16 December 2016

If you become an embryo for a short time…

Scientists rejuvenated a mouse for the first time using gene therapy

RIA News

Gene therapy, including a set of embryonic genes, rejuvenated some organs of elderly mice, which opens the way for the creation of rejuvenation techniques and human cells, according to an article published in the journal Cell (Ocampo et al., In Vivo Amelioration of Age-Associated Hallmarks by Partial Reprogramming).

"Our study shows that aging does not necessarily go one way irreversibly. This is a fairly flexible process that, under very specific conditions and with the appropriate tools, can be reversed," said Juan Belmonte from the Salk Institute in La Jolla (in a press release on the institute's website Turning back time: Salk scientists reverse signs of aging – VM).

belmonte.jpg

Embryo cells and embryonic stem cells are virtually immortal from the point of view of biology – they can live almost indefinitely in an adequate habitat, and divide an unlimited number of times. In contrast, the cells of the adult human body gradually lose their ability to divide after 40-50 division cycles, entering the aging phase.

Why do cells do this?
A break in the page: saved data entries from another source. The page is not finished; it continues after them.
Fatty acid activation in Sagittula stellata E 37
Subsystem of EMBL GEMs Sagittula stellata E 37, a genome-scale metabolic model of Sagittula stellata E 37. It holds 3 reactions and 2 genes.
The model file names no subsystems; reactions are grouped by the subsystem or pathway that their identifiers have in BiGG, VMH, KEGG or MetaCyc.

- ATP + Coenzyme A + Hexadecanoate (n-C16:0) -> AMP + Palmitoyl-CoA (n-C16:0CoA) + Diphosphate in the cytosol. Fatty acid  CoA ligase  hexadecanoate (EC 6.2.1.3), encoded by WP_005858701.1 or WP_005863246.1.
- ATP + Coenzyme A + Hexadecenoate (n-C16:1) -> AMP + Hexadecenoyl-CoA (n-C16:1CoA) + Diphosphate in the cytosol. Fatty acid  CoA ligase  hexadecenoate, encoded by WP_005858701.1.
- ATP + Coenzyme A + Octadecenoate (n-C18:1) -> AMP + Octadecenoyl-CoA (n-C18:1CoA) + Diphosphate in the cytosol. Fatty acid  CoA ligase  octadecenoate, encoded by WP_005858701.1.
EMBL GEMs Bacillus anthracis str Ames: Purine and Pyrimidine Biosynthesis
Organism: Bacillus anthracis str Ames
18 reactions and 19 genes.
The model file names no subsystems; reactions are grouped by the subsystem or pathway that their identifiers have in BiGG, VMH, KEGG or MetaCyc.

reaction | equation | compartment | EC | gene rule | PMID
Aspartate carbamoyltransferase | L-Aspartate + Carbamoyl phosphate -> N-Carbamoyl-L-aspartate + H+ + Phosphate | cytosol | 2.1.3.2 | NP_846269.1 | -
Dihydroorotase | (S)-Dihydroorotate + H2O <-> N-Carbamoyl-L-aspartate + H+ | cytosol | 3.5.2.3 | NP_846268.1 | -
CTP synthase (glutamine) | ATP + L-Glutamine + H2O + UTP -> ADP + CTP + L-Glutamate + 2 H+ + Phosphate | cytosol | 6.3.4.2 | NP_847739.1 | -
Dihydoorotic acid dehydrogenase  irreversible | (S)-Dihydroorotate + O2 -> Hydrogen peroxide + Orotate | cytosol | 1.3.99.11 | NP_846264.1 and NP_846265.1 | -
Orotate phosphoribosyltransferase | Orotidine 5'-phosphate + Diphosphate <-> Orotate + 5-Phospho-alpha-D-ribose 1-diphosphate | cytosol | 2.4.2.10 | NP_846262.1 | -
Glutamine phosphoribosyldiphosphate amidotransferase | L-Glutamine + H2O + 5-Phospho-alpha-D-ribose 1-diphosphate -> L-Glutamate + Diphosphate + 5-Phospho-beta-D-ribosylamine | cytosol | 2.4.2.14 | NP_842845.1 | -
Phosphoribosylglycinamide synthase | ATP + Glycine + 5-Phospho-beta-D-ribosylamine <-> ADP + N1-(5-Phospho-D-ribosyl)glycinamide + H+ + Phosphate | cytosol | 6.3.4.13 | NP_842849.1 | -
Phosphoribosylglycinamide formyltransferase | 10-Formyltetrahydrofolate + N1-(5-Phospho-D-ribosyl)glycinamide <-> N2-Formyl-N1-(5-phospho-D-ribosyl)glycinamide + H+ + 5,6,7,8-Tetrahydrofolate | cytosol | 2.1.2.2 | NP_842847.1 | -
Phosphoribosylaminoimidazolecarboxamide formyltransferase | 10-Formyltetrahydrofolate + 5-Amino-1-(5-Phospho-D-ribosyl)imidazole-4-carboxamide <-> 5-Formamido-1-(5-phospho-D-ribosyl)imidazole-4-carboxamide + 5,6,7,8-Tetrahydrofolate | cytosol | 2.1.2.3 | NP_842848.1 | -
Orotidine-5'-phosphate decarboxylase | H+ + Orotidine 5'-phosphate -> CO2 + UMP | cytosol | 4.1.1.23 | NP_846263.1 | -
Phosphoribosylaminoimidazolesuccinocarboxamide synthase | 5-amino-1-(5-phospho-D-ribosyl)imidazole-4-carboxylate + L-Aspartate + ATP -> (S)-2-[5-Amino-1-(5-phospho-D-ribosyl)imidazole-4-carboxamido]succinate + ADP + H+ + Phosphate | cytosol | 6.3.2.6 | NP_842841.1 | -
Adenylosuccinate lyase | (S)-2-[5-Amino-1-(5-phospho-D-ribosyl)imidazole-4-carboxamido]succinate <-> 5-Amino-1-(5-Phospho-D-ribosyl)imidazole-4-carboxamide + Fumarate | cytosol | 4.3.2.2 | NP_842840.1 | -
Adenylsuccinate lyase | N6-(1,2-Dicarboxyethyl)-AMP <-> AMP + Fumarate | cytosol | 4.3.2.2 | NP_842840.1 | -
Adenylosuccinate synthase | L-Aspartate + GTP + IMP -> N6-(1,2-Dicarboxyethyl)-AMP + GDP + 2 H+ + Phosphate | cytosol | 6.3.4.4 | NP_847862.1 | -
Guanylate kinase  GMPdATP | DATP + GMP <-> DADP + GDP | cytosol | 2.7.4.8 | NP_846251.1 | -
GMP reductase | GMP + 2 H+ + Nicotinamide adenine dinucleotide phosphate - reduced -> IMP + Nicotinamide adenine dinucleotide phosphate + Ammonium | cytosol | 1.7.1.7 | NP_847851.1 | -
IMP dehydrogenase | H2O + IMP + Nicotinamide adenine dinucleotide -> H+ + Nicotinamide adenine dinucleotide - reduced + Xanthosine 5'-phosphate | cytosol | 1.1.1.205 | NP_842579.1 or NP_843245.1 | -
GMP synthase | ATP + L-Glutamine + H2O + Xanthosine 5'-phosphate -> AMP + L-Glutamate + GMP + 2 H+ + Diphosphate | cytosol | 6.3.5.2 | NP_842821.1 | -

Genes: NP_842840.1, NP_847862.1, NP_842848.1, NP_846269.1, NP_847739.1, NP_846264.1, NP_846265.1, NP_846268.1, NP_842847.1, NP_846251.1, NP_842845.1, NP_847851.1, NP_842821.1, NP_842579.1, NP_843245.1, NP_846263.1, NP_846262.1, NP_842849.1, NP_842841.1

As scientists believe today, in this way cells protect themselves and the body as a whole from the development of cancer, stopping division at a time when the probability of mutations in their genome reaches a certain critical point.

Aging, as geneticists say, is accompanied by many changes in the vital activity of the cell, which actually turn it off from the normal functioning of the body. The accumulation of such "elderly" cells, as scientists believe today, is the reason for the development of characteristic physiological changes associated with the onset of old age.

Belmonte and his colleagues found that part of the aging process can be reversed by including those genes that are responsible for the "immortality" of embryonic and stem cells – Oct4, Sox2, Klf4 and cMYC. Nobel laureate Shinya Yamanaka used these same genes to turn "adult" skin cells into analogues of embryonic stem cells.

To do this, scientists created a special gene therapy that did not replace these genes or make additional copies of them inside the cell, but simply turned them on, changing the structure of the protein "packaging" of DNA that prevents the reading of Oct4, Sox2, Klf4 and cMYC in the nucleus of an adult cell.

These genes, as scientists explain, were turned on for a very short time – two or four days, enough for rejuvenation, but not enough for the cells to start dividing uncontrollably and turn into a cancerous tumor.

Having tested the work of this anti–aging therapy on cell cultures in vitro, the scientists tried to repeat the same operation on healthy elderly rodents and their relatives suffering from progeria - accelerated aging syndrome.

The results of these experiments, as Belmonte notes, were amazing – gene therapy extended the life of rapidly aging rodents by 30%, and increased the rate of regeneration of skeletal muscles and pancreas in elderly wild-type mice.

At the same time, scientists have not recorded an increase in the incidence of cancer, which suggests that the short-term inclusion of "Yamanaki genes" is relatively safe. On the other hand, do not expect that such rejuvenation courses will appear in clinics tomorrow. As scientists admit, not all the results of experiments on mice are successfully reproduced in human clinical trials, and even if such therapy works, it will take at least 10 years before it passes such tests.